Events

Events

[SQL Death] OxQL: Oximeter Query Language

Date

Mon Apr 7, 2025

Time

04:30pm EDT

Location

ZOOM

Speaker

Ben Naecker

Oxide Computer Company builds private cloud computers–co-designing hardware and software that works together. Our choice to own so much of the design was to enable systemic control and observability: we collect data from the smallest hardware sensor to the distributed control plane software. This talk covers the Oximeter Query Language (OxQL), the domain-specific language used to query and analyze this telemetry data, both for Oxide engineers and also external customers.

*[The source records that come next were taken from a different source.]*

Organism: Mus caroli. Proteins placed by automatic annotation (unreviewed entries).

Member: tRNA 4-demethylwyosine synthase (AdoMet-dependent) (EC 4.1.3.44). Genes: LOC110294411 (A0A6P5PQX9)
  N(1)-methylguanosine(37) in tRNA(Phe) + pyruvate + S-adenosyl-L-methionine = 4-demethylwyosine(37) in tRNA(Phe) + 5'-deoxyadenosine + L-methionine + CO2 + H2O [RHEA:36347]
Member: tRNA(Phe) 7-[(3-amino-3-carboxypropyl)-4-demethylwyosine(37)-N(4)]-methyltransferase (EC 2.1.1.282). Genes: Tyw3 (A0A6P5PL66)
  4-demethyl-7-[(3S)-3-amino-3-carboxypropyl]wyosine(37) in tRNA(Phe) + S-adenosyl-L-methionine = 7-[(3S)-3-amino-3-carboxypropyl]wyosine(37) in tRNA(Phe) + S-adenosyl-L-homocysteine + H(+) [RHEA:36635]
Member: tRNA(Phe) {7-[3-amino-3-(methoxycarbonyl)propyl]wyosine(37)-N}-methoxycarbonyltransferase (EC 2.3.1.231); tRNA(Phe) [7-(3-amino-3-carboxypropyl)wyosine(37)-O]-methyltransferase (EC 2.1.1.290). Genes: Lcmt2 (A0A6P5NZ60)
  7-[(3S)-(3-amino-3-methoxycarbonyl)propyl]wyosine(37) in tRNA(Phe) + S-adenosyl-L-methionine + CO2 = wybutosine(37) in tRNA(Phe) + S-adenosyl-L-homocysteine + 2 H(+) [RHEA:37119]
  7-[(3S)-3-amino-3-carboxypropyl]wyosine(37) in tRNA(Phe) + S-adenosyl-L-methionine = 7-[(3S)-(3-amino-3-methoxycarbonyl)propyl]wyosine(37) in tRNA(Phe) + S-adenosyl-L-homocysteine [RHEA:36903]

Pathway: wybutosine-tRNA(Phe) biosynthesis (trna modification) in Mus caroli.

The choice to build a custom query language in OxQL was not taken lightly – given the choice of SQL or death, we naturally prefer SQL! Our query system did in fact initially expose a SQL interface, but issues around performance, efficiency, and expressiveness ultimately led us to reconsider. OxQL is the result. The language includes analysis methods tailored to timeseries data; an expressive, pipe-based syntax making both queries and the language itself easy to modify; and a clear interface boundary that lets Oxide incrementally improve the language as needs evolve. This talk will explore the underlying data model, syntax, semantics, and query engine of OxQL. We also present some of the criteria we used for evaluating the “choice” of SQL or death, which may help others facing the same question to understand when a special-purpose DSL is appropriate.

This talk is part of the SQL or Death? Seminar Series.

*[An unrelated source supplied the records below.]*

ORGLA04G0213700, EPlOGLG00000037490, ORGLA04G0039600, EPlOGLG00000015759, ORGLA02G0159400, EPlOGLG00000025255, EPlOGLG00000010915, ORGLA10G0112300, ORGLA04G0089700, ORGLA02G0290400, EPlOGLG00000033756, EPlOGLG00000032211, ORGLA03G0403700, ORGLA02G0293300, ORGLA09G0126200, ORGLA01G0132000, ORGLA02G0258000, ORGLA01G0089500, EPlOGLG00000019540, ORGLA07G0158000, ORGLA02G0027100, ORGLA03G0393700, ORGLA04G0027100, ORGLA03G0092500, ORGLA09G0074000,
EPlOGLG00000030722, ORGLA11G0175100, ORGLA09G0112400, ORGLA05G0076400, ORGLA06G0013700, EPlOGLG00000034636, ORGLA05G0047000, ORGLA05G0031200, ORGLA05G0147600, ORGLA02G0211400, EPlOGLG00000033271, ORGLA02G0092900, ORGLA12G0020000, ORGLA05G0058200, ORGLA04G0137200, ORGLA04G0253300, ORGLA06G0109900, ORGLA02G0015900, ORGLA05G0045800, ORGLA02G0280800, ORGLA03G0326600, ORGLA08G0133100, ORGLA08G0058300, ORGLA05G0082500, ORGLA03G0375400,
ORGLA01G0359400, ORGLA05G0031400, ORGLA04G0158900, ORGLA08G0092100, ORGLA05G0121300, ORGLA11G0083500, ORGLA06G0246300, ORGLA03G0286400, ORGLA11G0029100, ORGLA01G0304800, MLO, EPlOGLG00000005651, ORGLA08G0106100, ORGLA07G0133000, ORGLA08G0188700, ORGLA11G0061200, EPlOGLG00000031736, EPlOGLG00000032357, EPlOGLG00000032748, EPlOGLG00000024626, ORGLA10G0161800, EPlOGLG00000000144, ORGLA11G0175300, ORGLA12G0081600, EPlOGLG00000002275,
EPlOGLG00000003749, EPlOGLG00000001895, EPlOGLG00000018073, ORGLA02G0254400, ORGLA08G0090900, EPlOGLG00000016080, EPlOGLG00000041013, ORGLA12G0116700, ORGLA02G0213900, ORGLA01G0161300, ORGLA11G0110000, ORGLA11G0152900, ORGLA04G0243900, ORGLA03G0287700, ORGLA12G0045700, EPlOGLG00000034058, EPlOGLG00000027091, EPlOGLG00000034471, ORGLA06G0093000, ORGLA03G0316800, ORGLA08G0012400, ORGLA11G0201400, ORGLA04G0253400, ORGLA07G0215100, ORGLA03G0293700,
ORGLA05G0012200, ORGLA04G0032900, ORGLA02G0041300, ORGLA05G0016400, ORGLA06G0209700, ORGLA01G0272500, ORGLA05G0062700, ORGLA01G0217700, ORGLA05G0018600, EPlOGLG00000017074, ORGLA03G0384800, ORGLA01G0218500, ORGLA04G0059800, ORGLA06G0076200, ORGLA07G0157800, ORGLA08G0102100, ORGLA07G0078100, ORGLA05G0151800, ORGLA12G0108800, ORGLA11G0099800, EPlOGLG00000035977, ORGLA07G0144600, ORGLA05G0184400, ORGLA07G0159700, ORGLA01G0174500,
EPlOGLG00000001827, ORGLA03G0049800, ORGLA06G0067900, ORGLA04G0006100, ORGLA09G0030800, ORGLA05G0114200, EPlOGLG00000025059, EPlOGLG00000016316, ORGLA08G0034200, ORGLA05G0107600, ORGLA03G0016300, EPlOGLG00000001993, ORGLA01G0031900, EPlOGLG00000025598, ORGLA05G0103100, ORGLA03G0148500, ORGLA07G0011700, ORGLA01G0251400, EPlOGLG00000018676, ORGLA07G0261600, ORGLA02G0132700, ORGLA08G0174300, ORGLA05G0213600, ORGLA05G0193900, ORGLA03G0162700,
ORGLA04G0208200, EPlOGLG00000022249, ORGLA05G0145100, EPlOGLG00000003871, ORGLA03G0078400, ORGLA04G0088800, ORGLA10G0138200, ORGLA02G0060000, ORGLA03G0049700, ORGLA04G0097400, ORGLA11G0028800, EPlOGLG00000003967, ORGLA02G0107700, ORGLA01G0079100, ORGLA01G0201800, ORGLA10G0129200, ORGLA09G0159900, EPlOGLG00000024620, EPlOGLG00000003064, ORGLA06G0289000, EPlOGLG00000017388, ORGLA07G0109700, EPlOGLG00000023648, ORGLA01G0300000, ORGLA05G0083600,
ORGLA01G0314800, ORGLA09G0083300, ORGLA07G0075400, EPlOGLG00000002491, ORGLA03G0071000, ORGLA03G0109600, ORGLA01G0076000, ORGLA06G0072500, EPlOGLG00000039708, ORGLA05G0023400, ORGLA12G0073800, ORGLA01G0250900, EPlOGLG00000041082, ORGLA05G0215700, ORGLA08G0125500, EPlOGLG00000020167, ORGLA04G0158800, EPlOGLG00000008637, ORGLA05G0049900, ORGLA01G0115900, EPlOGLG00000015604, EPlOGLG00000001059, EPlOGLG00000005716, ORGLA03G0215900, ORGLA03G0320600,
ORGLA08G0144500, ORGLA06G0203900, ORGLA12G0204800, ORGLA03G0051500, ORGLA07G0030000, ORGLA11G0053700, ORGLA06G0089200, ORGLA06G0280500, ORGLA06G0293800, ORGLA01G0043600, ORGLA04G0133400, ORGLA02G0285200, ORGLA07G0257400, ORGLA06G0047000, EPlOGLG00000036140, ORGLA11G0153100, ORGLA07G0153200, ORGLA09G0157700, ORGLA05G0130800, ORGLA12G0040800, EPlOGLG00000027599, ORGLA02G0200500, ORGLA07G0000300, ORGLA05G0245100, ORGLA01G0166500,
ORGLA12G0120100, ORGLA04G0218700, ORGLA12G0095400, ORGLA06G0066000, EPlOGLG00000034572, EPlOGLG00000011855, ORGLA07G0150700, ORGLA06G0227000, ORGLA03G0209800, ORGLA07G0176800, ORGLA08G0126800, ORGLA03G0052800, ORGLA04G0196000, EPlOGLG00000031843, ORGLA02G0021000, ORGLA12G0079600, ORGLA01G0406300, ORGLA12G0000400, ORGLA11G0002800, EPlOGLG00000002222, ORGLA10G0135900, ORGLA08G0063900, ORGLA06G0014800, ORGLA01G0164000, ORGLA04G0269800,
ORGLA06G0132500, EPlOGLG00000017935, ORGLA03G0268900, ORGLA01G0032700, ORGLA03G0075300, ORGLA03G0212000, ORGLA08G0218100, ORGLA08G0194600, ORGLA12G0035200, EPlOGLG00000041035, EPlOGLG00000031687, ORGLA09G0160500, ORGLA01G0238000, ORGLA10G0016700, ORGLA02G0174100, ORGLA12G0163000, EPlOGLG00000020197, ORGLA06G0024000, ORGLA02G0320100, ORGLA10G0112200, EPlOGLG00000029465, ORGLA07G0087800, ORGLA01G0261900, ORGLA06G0135600, EPlOGLG00000009141

Regulon: ORGLA08G0193700 targets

Zoom Link: https://cmu.zoom.us/j/93441451665 (Passcode 261758)

Bio:
Ben Naecker is a software engineer at Oxide Computer Company, where he works primarily on the distributed control plane, telemetry subsystem, and networking. In the past, he has worked on high-performance scientific computing to improve the quality and reduce the duration of MRI scans for preventative medicine. He received his PhD in computational neuroscience from Stanford University, where he built large-scale realtime data recording and visualization software for neuroscientific experiments.